Many of the football fans who headed to El Paso to witness OU's Sun Bowl victory last week didn't cross the border into Mexico. In better times, that side trip would have been an obligatory tourist adventure.
But Mexico's drug cartels have put a stop to that with the hundreds of homicides taking place across the border in Juarez. Few tourists made the short trip this year. That's too bad because a trip to Mexico was what helped build the Sun Bowl.
Sun Bowl officials had hoped for about 10,000 out-of-town visitors. The stadium was mostly full. Many were local residents and soldiers from a nearby army post.
Juarez merchants said tourism traffic is down about 80 percent in their city. The drug turf war is being waged by the Juarez cartel and Sinaloa cartel.

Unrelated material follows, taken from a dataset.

Paper: PMC11059509
Gene lists read by software from the paper's tables and supplementary files (Rummagene). Names were converted to human gene symbols, whatever the organism studied; row order is not kept.

Column: mmc3.xlsx-Tabelle1-Gene_expression_levels_in_endothelial_cells_detected_by_10X_Chromium_and_BD_Rhapsody_in_individual_samples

El Paso itself is a safe city. In fact, one magazine rated it as the second safest city in the country with 18 homicides last year, compared to 57 in Oklahoma City and 50 in Tulsa.

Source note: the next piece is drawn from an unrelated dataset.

Paper: PMC2640357 (part 9 of 10)
Gene lists read by software from the paper's tables and supplementary files (Rummagene). Names were converted to human gene symbols, whatever the organism studied; row order is not kept.

Column: 1471-2105-10-42-S1.xls-Sheet1-unc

But perception often becomes reality. The police chief in El Paso told the local newspaper visitors need not worry about safety unless they go to Juarez. The city averages seven killings per day and is the world's homicide capital.
"I would not trust my safety to the law-enforcement community over there because right now, it appears they are inefficient," El Paso Police Chief Greg Allen told the El Paso Times.